Every line below that mentions the word "acetyltransferase" should be copied out.
Raw data Start Marker
Reaction sequence 2
(1) Palmitoyl-CoA => trans-Hexadec-2-enoyl-CoA. Palmitoyl-CoA + FAD <=> trans-Hexadec-2-enoyl-CoA + FADH2 (R01279, EC 1.3.8.7, 1.3.8.9). Catalysed by acyl-CoA dehydrogenase: Mcad (139111429); very long chain acyl-CoA dehydrogenase: Acadvl (139105340).
(2) trans-Hexadec-2-enoyl-CoA <=> (S)-3-Hydroxyhexadecanoyl-CoA. (S)-3-Hydroxyhexadecanoyl-CoA <=> trans-Hexadec-2-enoyl-CoA + H2O (R04738, EC 4.2.1.17). Catalysed by enoyl-CoA hydratase: Echs1 (139106846); enoyl-CoA hydratase / long-chain 3-hydroxyacyl-CoA dehydrogenase: Mtpalpha (139111566).
(3) (S)-3-Hydroxyhexadecanoyl-CoA <=> 3-Oxopalmitoyl-CoA. (S)-3-Hydroxyhexadecanoyl-CoA + NAD+ <=> 3-Oxopalmitoyl-CoA + NADH + H+ (R04737, EC 1.1.1.211). Catalysed by enoyl-CoA hydratase / long-chain 3-hydroxyacyl-CoA dehydrogenase: Mtpalpha.
(4) 3-Oxopalmitoyl-CoA <=> Tetradecanoyl-CoA + Acetyl-CoA. Tetradecanoyl-CoA + Acetyl-CoA <=> CoA + 3-Oxopalmitoyl-CoA (R03991, EC 2.3.1.16). Catalysed by acetyl-CoA acyltransferase 2: Yip2 (139101166); acetyl-CoA acyltransferase: Mtpbeta (139113624).
(5) Tetradecanoyl-CoA => trans-Tetradec-2-enoyl-CoA. Tetradecanoyl-CoA + FAD <=> trans-Tetradec-2-enoyl-CoA + FADH2 (R03990, EC 1.3.8.7, 1.3.8.9). Catalysed by acyl-CoA dehydrogenase: Mcad; very long chain acyl-CoA dehydrogenase: Acadvl.
(6) trans-Tetradec-2-enoyl-CoA <=> (S)-3-Hydroxytetradecanoyl-CoA. (S)-3-Hydroxytetradecanoyl-CoA <=> trans-Tetradec-2-enoyl-CoA + H2O (R04740, EC 4.2.1.17). Catalysed by enoyl-CoA hydratase: Echs1; enoyl-CoA hydratase / long-chain 3-hydroxyacyl-CoA dehydrogenase: Mtpalpha.
(7) (S)-3-Hydroxytetradecanoyl-CoA <=> 3-Oxotetradecanoyl-CoA. (S)-3-Hydroxytetradecanoyl-CoA + NAD+ <=> 3-Oxotetradecanoyl-CoA + NADH (R04739, EC 1.1.1.211). Catalysed by enoyl-CoA hydratase / long-chain 3-hydroxyacyl-CoA dehydrogenase: Mtpalpha.
(8) 3-Oxotetradecanoyl-CoA <=> Lauroyl-CoA + Acetyl-CoA. Lauroyl-CoA + Acetyl-CoA <=> CoA + 3-Oxotetradecanoyl-CoA (R03858, EC 2.3.1.16). Catalysed by acetyl-CoA acyltransferase 2: Yip2; acetyl-CoA acyltransferase: Mtpbeta.
(9) Lauroyl-CoA => 2-trans-Dodecenoyl-CoA. Lauroyl-CoA + FAD <=> 2-trans-Dodecenoyl-CoA + FADH2 (R03857, EC 1.3.8.7). Catalysed by acyl-CoA dehydrogenase: Mcad.
(10) 2-trans-Dodecenoyl-CoA <=> (S)-3-Hydroxydodecanoyl-CoA. (S)-3-Hydroxydodecanoyl-CoA <=> 2-trans-Dodecenoyl-CoA + H2O (R04170, EC 4.2.1.17). Catalysed by enoyl-CoA hydratase: Echs1; enoyl-CoA hydratase / long-chain 3-hydroxyacyl-CoA dehydrogenase: Mtpalpha.
(11) (S)-3-Hydroxydodecanoyl-CoA <=> 3-Oxododecanoyl-CoA. (S)-3-Hydroxydodecanoyl-CoA + NAD+ <=> 3-Oxododecanoyl-CoA + NADH + H+ (R04741, EC 1.1.1.211). Catalysed by enoyl-CoA hydratase / long-chain 3-hydroxyacyl-CoA dehydrogenase: Mtpalpha.
(12) 3-Oxododecanoyl-CoA <=> Decanoyl-CoA + Acetyl-CoA. Decanoyl-CoA + Acetyl-CoA <=> CoA + 3-Oxododecanoyl-CoA (R04742, EC 2.3.1.16). Catalysed by acetyl-CoA acyltransferase 2: Yip2; acetyl-CoA acyltransferase: Mtpbeta.
(13) Decanoyl-CoA => trans-Dec-2-enoyl-CoA. Decanoyl-CoA + FAD <=> trans-Dec-2-enoyl-CoA + FADH2 (R04754, EC 1.3.8.7). Catalysed by acyl-CoA dehydrogenase: Mcad.
(14) trans-Dec-2-enoyl-CoA <=> (S)-Hydroxydecanoyl-CoA. (S)-Hydroxydecanoyl-CoA <=> trans-Dec-2-enoyl-CoA + H2O (R04744, EC 4.2.1.17). Catalysed by enoyl-CoA hydratase: Echs1; enoyl-CoA hydratase / long-chain 3-hydroxyacyl-CoA dehydrogenase: Mtpalpha.
(15) (S)-Hydroxydecanoyl-CoA <=> 3-Oxodecanoyl-CoA. (S)-Hydroxydecanoyl-CoA + NAD+ <=> 3-Oxodecanoyl-CoA + NADH + H+ (R04743, EC 1.1.1.211). Catalysed by enoyl-CoA hydratase / long-chain 3-hydroxyacyl-CoA dehydrogenase: Mtpalpha.
(16) 3-Oxodecanoyl-CoA <=> Octanoyl-CoA + Acetyl-CoA. Octanoyl-CoA + Acetyl-CoA <=> CoA + 3-Oxodecanoyl-CoA (R03778, EC 2.3.1.16). Catalysed by acetyl-CoA acyltransferase 2: Yip2; acetyl-CoA acyltransferase: Mtpbeta.
(17) Octanoyl-CoA => trans-Oct-2-enoyl-CoA. Octanoyl-CoA + FAD <=> trans-Oct-2-enoyl-CoA + FADH2 (R03777, EC 1.3.8.7). Catalysed by acyl-CoA dehydrogenase: Mcad.
(18) trans-Oct-2-enoyl-CoA <=> (S)-3-Hydroxyoctanoyl-CoA. (S)-3-Hydroxyoctanoyl-CoA <=> trans-Oct-2-enoyl-CoA + H2O (R04746, EC 4.2.1.17). Catalysed by enoyl-CoA hydratase: Echs1; enoyl-CoA hydratase / long-chain 3-hydroxyacyl-CoA dehydrogenase: Mtpalpha.
(19) (S)-3-Hydroxyoctanoyl-CoA <=> 3-Oxooctanoyl-CoA. (S)-3-Hydroxyoctanoyl-CoA + NAD+ <=> 3-Oxooctanoyl-CoA + NADH + H+ (R04745, EC 1.1.1.211). Catalysed by enoyl-CoA hydratase / long-chain 3-hydroxyacyl-CoA dehydrogenase: Mtpalpha.
(20) 3-Oxooctanoyl-CoA <=> Hexanoyl-CoA + Acetyl-CoA. Hexanoyl-CoA + Acetyl-CoA <=> CoA + 3-Oxooctanoyl-CoA (R04747, EC 2.3.1.16). Catalysed by acetyl-CoA acyltransferase 2: Yip2; acetyl-CoA acyltransferase: Mtpbeta.
(21) Hexanoyl-CoA => trans-Hex-2-enoyl-CoA. Hexanoyl-CoA + FAD <=> trans-Hex-2-enoyl-CoA + FADH2 (R04751, EC 1.3.8.1, 1.3.8.5, 1.3.8.7). Catalysed by butyryl-CoA dehydrogenase: Arc42 (139109912); acyl-CoA dehydrogenase: Mcad; short-chain 2-methylacyl-CoA dehydrogenase: 139103505.
(22) trans-Hex-2-enoyl-CoA <=> (S)-Hydroxyhexanoyl-CoA. (S)-Hydroxyhexanoyl-CoA <=> trans-Hex-2-enoyl-CoA + H2O (R04749, EC 4.2.1.17). Catalysed by enoyl-CoA hydratase: Echs1; enoyl-CoA hydratase / long-chain 3-hydroxyacyl-CoA dehydrogenase: Mtpalpha.
(23) (S)-Hydroxyhexanoyl-CoA <=> 3-Oxohexanoyl-CoA. (S)-Hydroxyhexanoyl-CoA + NAD+ <=> 3-Oxohexanoyl-CoA + NADH + H+ (R04748, EC 1.1.1.211). Catalysed by enoyl-CoA hydratase / long-chain 3-hydroxyacyl-CoA dehydrogenase: Mtpalpha.
(24) 3-Oxohexanoyl-CoA <=> Butanoyl-CoA + Acetyl-CoA. Acetyl-CoA + Butanoyl-CoA <=> CoA + 3-Oxohexanoyl-CoA (R01177, EC 2.3.1.16, 2.3.1.9). Catalysed by acetyl-CoA C-acetyltransferase: Acat1 (139103884), Acat2 (139105997); acetyl-CoA acyltransferase 2: Yip2; acetyl-CoA acyltransferase: Mtpbeta.
(25) Butanoyl-CoA <=> Crotonoyl-CoA. Butanoyl-CoA + FAD <=> FADH2 + Crotonoyl-CoA (R01175, EC 1.3.8.1, 1.3.8.7). Catalysed by butyryl-CoA dehydrogenase: Arc42; acyl-CoA dehydrogenase: Mcad; short-chain 2-methylacyl-CoA dehydrogenase: 139103505.
(26) Crotonoyl-CoA <=> (S)-3-Hydroxybutanoyl-CoA. (S)-3-Hydroxybutanoyl-CoA <=> Crotonoyl-CoA + H2O (R03026, EC 4.2.1.17). Catalysed by enoyl-CoA hydratase: Echs1; enoyl-CoA hydratase / long-chain 3-hydroxyacyl-CoA dehydrogenase: Mtpalpha.
(27) (S)-3-Hydroxybutanoyl-CoA <=> Acetoacetyl-CoA. Reaction R01975. No gene of this genome is placed on this step.
(28) Acetoacetyl-CoA <=> Acetyl-CoA. 2 Acetyl-CoA <=> CoA + Acetoacetyl-CoA (R00238, EC 2.3.1.16, 2.3.1.9). Catalysed by acetyl-CoA C-acetyltransferase: Acat1, Acat2; acetyl-CoA acyltransferase 2: Yip2; acetyl-CoA acyltransferase: Mtpbeta.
Raw data End Marker
*Written response:*
(24) 3-Oxohexanoyl-CoA <=> Butanoyl-CoA + Acetyl-CoA. Acetyl-CoA + Butanoyl-CoA <=> CoA + 3-Oxohexanoyl-CoA (R01177, EC 2.3.1.16, 2.3.1.9). Catalysed by acetyl-CoA C-acetyltransferase: Acat1 (139103884), Acat2 (139105997); acetyl-CoA acyltransferase 2: Yip2; acetyl-CoA acyltransferase: Mtpbeta.
(28) Acetoacetyl-CoA <=> Acetyl-CoA. 2 Acetyl-CoA <=> CoA + Acetoacetyl-CoA (R00238, EC 2.3.1.16, 2.3.1.9). Catalysed by acetyl-CoA C-acetyltransferase: Acat1, Acat2; acetyl-CoA acyltransferase 2: Yip2; acetyl-CoA acyltransferase: Mtpbeta.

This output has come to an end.